A sirene da Escola Municipal Geralda Isa Lima Rodrigues, onde André estuda, dispara pontualmente às 17h, anunciando o fim das aulas. Hora de os alunos voltarem para casa. Para aqueles que moram em comunidades rurais, hora de mais um sacrifício. O adolescente é o último a descer do ônibus, na localidade de Bamburral. Do ponto final do escolar até a casa do estudante ainda há alguns minutos de caminhada, feita em meio a uma mata, quando já está escurecendo. “Quando não tem horário de verão, chego em casa no escuro. É cansativo, mas é o único jeito que eu tenho de estudar. Quero ser engenheiro”, conta ele, orgulhoso das suas notas e disposto a qualquer sacrifício para realizar seu sonho.

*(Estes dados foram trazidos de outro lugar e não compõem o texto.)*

Biosynthesis of nucleotide sugars - Bartonella bacilliformis
KEGG pathway bbk01250
Organism: Bartonella bacilliformis (Prokaryotes > Bacteria > Alphaproteobacteria > Bartonella)
Class: Pathway map

## UDP-MurNAc biosynthesis, Fru-6P => UDP-MurNAc (module M00995, complete in this genome)
Step 1: D-Fructose 6-phosphate => D-Glucosamine 6-phosphate. L-Glutamine + D-Fructose 6-phosphate <=> L-Glutamate + D-Glucosamine 6-phosphate (R00768, EC 2.6.1.16). Catalysed by glutamine---fructose-6-phosphate transaminase (isomerizing): glmS (BARBAKC583_0755).
Step 2: D-Glucosamine 6-phosphate => alpha-D-Glucosamine 1-phosphate. alpha-D-Glucosamine 1-phosphate <=> D-Glucosamine 6-phosphate (R02060, EC 5.4.2.10). Catalysed by phosphoglucosamine mutase: glmM (BARBAKC583_0171).
Step 3: alpha-D-Glucosamine 1-phosphate => N-Acetyl-alpha-D-glucosamine 1-phosphate. Acetyl-CoA + alpha-D-Glucosamine 1-phosphate <=> CoA + N-Acetyl-alpha-D-glucosamine 1-phosphate (R05332, EC 2.3.1.157). Catalysed by bifunctional UDP-N-acetylglucosamine pyrophosphorylase / glucosamine-1-phosphate N-acetyltransferase: BARBAKC583_0754.
Step 4: N-Acetyl-alpha-D-glucosamine 1-phosphate => UDP-N-acetyl-alpha-D-glucosamine. UTP + N-Acetyl-alpha-D-glucosamine 1-phosphate <=> Diphosphate + UDP-N-acetyl-alpha-D-glucosamine (R00416, EC 2.7.7.23). Catalysed by bifunctional UDP-N-acetylglucosamine pyrophosphorylase / glucosamine-1-phosphate N-acetyltransferase: BARBAKC583_0754.
Step 5: UDP-N-acetyl-alpha-D-glucosamine => UDP-N-acetyl-3-(1-carboxyvinyl)-D-glucosamine. Phosphoenolpyruvate + UDP-N-acetyl-alpha-D-glucosamine <=> UDP-N-acetyl-3-(1-carboxyvinyl)-D-glucosamine + Orthophosphate (R00660, EC 2.5.1.7). Catalysed by UDP-N-acetylglucosamine 1-carboxyvinyltransferase: murA (BARBAKC583_0201).
Step 6: UDP-N-acetyl-3-(1-carboxyvinyl)-D-glucosamine => UDP-N-acetylmuramate. UDP-N-acetylmuramate + NAD+ <=> UDP-N-acetyl-3-(1-carboxyvinyl)-D-glucosamine + NADH + H+ (R03191, EC 1.3.1.98). Catalysed by UDP-N-acetylmuramate dehydrogenase: murB (BARBAKC583_0945). Alternatively: UDP-N-acetylmuramate + NADP+ <=> UDP-N-acetyl-3-(1-carboxyvinyl)-D-glucosamine + NADPH + H+ (R03192, EC 1.3.1.98). Catalysed by UDP-N-acetylmuramate dehydrogenase: murB.

## CMP-KDO biosynthesis, ribulose-5P => CMP-KDO (module M00063, partly present)
Step 1: D-Ribulose 5-phosphate => D-Arabinose 5-phosphate. D-Arabinose 5-phosphate <=> D-Ribulose 5-phosphate (R01530, EC 5.3.1.13). Catalysed by arabinose-5-phosphate isomerase: BARBAKC583_0335.
Step 2: D-Arabinose 5-phosphate => 3-Deoxy-D-manno-octulosonate 8-phosphate. 3-Deoxy-D-manno-octulosonate 8-phosphate + Orthophosphate <=> Phosphoenolpyruvate + D-Arabinose 5-phosphate + H2O (R03254, EC 2.5.1.55). Catalysed by 2-dehydro-3-deoxyphosphooctonate aldolase (KDO 8-P synthase): kdsA (BARBAKC583_0531).
Step 3: 3-Deoxy-D-manno-octulosonate 8-phosphate => 3-Deoxy-D-manno-octulosonate. Reaction R03350. No gene of this genome is placed on this step.
Step 4: 3-Deoxy-D-manno-octulosonate => CMP-3-deoxy-D-manno-octulosonate. CTP + 3-Deoxy-D-manno-octulosonate <=> Diphosphate + CMP-3-deoxy-D-manno-octulosonate (R03351, EC 2.7.7.38). Catalysed by 3-deoxy-manno-octulosonate cytidylyltransferase (CMP-KDO synthetase): kdsB (BARBAKC583_1236).

## UDP-Glc biosynthesis, Glc => UDP-Glc (module M00549, partly present)
Step 1: alpha-D-Glucose => alpha-D-Glucose 6-phosphate. Reaction R01786 or R02189. No gene of this genome is placed on this step.
Step 2: alpha-D-Glucose 6-phosphate => D-Glucose 1-phosphate. D-Glucose 1-phosphate <=> alpha-D-Glucose 6-phosphate (R00959, EC 5.4.2.2). Catalysed by phosphoglucomutase: BARBAKC583_1175.
Step 3: D-Glucose 1-phosphate => UDP-glucose. UTP + D-Glucose 1-phosphate <=> Diphosphate + UDP-glucose (R00289, EC 2.7.7.9). Catalysed by UTP--glucose-1-phosphate uridylyltransferase: galU (BARBAKC583_0334).

## Further reactions
N-Acetylmuramate => N-Acetylmuramic acid alpha-1-phosphate. N-Acetylmuramate + ATP <=> N-Acetylmuramic acid alpha-1-phosphate + ADP (R11024, EC 2.7.1.221). Catalysed by N-acetylmuramate 1-kinase: BARBAKC583_1355.
alpha-D-Glucose 6-phosphate <=> D-Fructose 6-phosphate (R13199, EC 5.3.1.9). Catalysed by glucose-6-phosphate isomerase: pgi (BARBAKC583_0307).
N-Acetyl-D-glucosamine => N-Acetyl-alpha-D-glucosamine 1-phosphate. N-Acetyl-D-glucosamine + ATP <=> N-Acetyl-alpha-D-glucosamine 1-phosphate + ADP (R08968, EC 2.7.1.162, 2.7.1.-). Catalysed by N-acetylmuramate 1-kinase: BARBAKC583_1355.

## Modules complete in this genome
UDP-GlcNAc biosynthesis, prokaryotes, Fru-6P => UDP-GlcNAc (M00909)
UDP-MurNAc biosynthesis, Fru-6P => UDP-MurNAc (M00995)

A mãe de André se preocupa quando o ônibus não chega e a noite cai. “Tenho medo dele andando sozinho no escuro e vou buscá-lo lá na estrada”, diz a dona de casa Valdinéia Patrícia de Oliveira, de 35, que parou os estudos na quinta série e se sente orgulhosa da determinação do filho para ter um diploma de curso superior.

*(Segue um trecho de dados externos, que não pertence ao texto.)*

Glutamate metabolism in Streptococcus pyogenes str Manfredo
Subsystem of AGORA2 Streptococcus pyogenes str Manfredo, a genome-scale metabolic model of Streptococcus pyogenes str Manfredo, version 2.01. It holds 3 reactions and 2 genes.

1. glutamate racemase, EC 5.1.1.3
   D-Glutamate <=> L-glutamate  (cytosol)
   Genes: SPYM_RS07805

2. Glutamine Synthetase, EC 6.3.1.2
   ATP + L-glutamate + Ammonium => ADP + L-glutamine + H+ + phosphate  (cytosol)
   Genes: SPYM_RS01500

3. 1-pyrroline-5-carboxylate dehydrogenase, EC 1.5.1.12
   1-Pyrroline-5-carboxylate + 2 H2O + NAD+ => L-glutamate + H+ + NADH  (cytosol)

Genes: SPYM_RS01500, SPYM_RS07805
Pathway: Nitrogen cycle - Hyphomonas neptunium
KEGG pathway hne01310
Organism: Hyphomonas neptunium (Prokaryotes > Bacteria > Alphaproteobacteria > Hyphomonas)
Class: Pathway map

Dissimilatory nitrate reduction, nitrate => ammonia (module M00530, partly present):
1) Nitrate => Nitrite. Nitrite + Acceptor + H2O <=> Nitrate + Reduced acceptor (R00798, EC 1.7.99.-). Catalysed by nitrate reductase / nitrite oxidoreductase, alpha subunit: narG (HNE_1560); nitrate reductase / nitrite oxidoreductase, beta subunit: narH (HNE_1561); nitrate reductase gamma subunit: narI (HNE_1564). Alternatively: Nitrate + Hydroquinone <=> Nitrite + Quinone + H2O (R09497, EC 1.7.5.1). Catalysed by nitrate reductase / nitrite oxidoreductase, alpha subunit: narG; nitrate reductase / nitrite oxidoreductase, beta subunit: narH; nitrate reductase gamma subunit: narI.
2) Nitrite => Ammonia. Ammonia + 3 NAD+ + 2 H2O <=> Nitrite + 3 NADH + 3 H+ (R00787, EC 1.7.1.4). Catalysed by nitrite reductase [NAD(P)H] small subunit: nirD (HNE_2235); nitrite reductase [NAD(P)H] large subunit: nirB (HNE_2234).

Sobre a situação dos coletivos que transportam estudantes no município, o secretário de Transportes de Jaboticatubas, Ivan Geraldo Soares, disse que o ônibus que atende a comunidade de São José da Serra é da prefeitura e o que vai para Bamburral, terceirizado. “O problema dos terceirizados é que eles trocam os veículos para substituir os que quebram. As estradas são muito precárias. Mas todos passam por fiscalização e manutenção, tudo conforme manda a lei”, afirmou.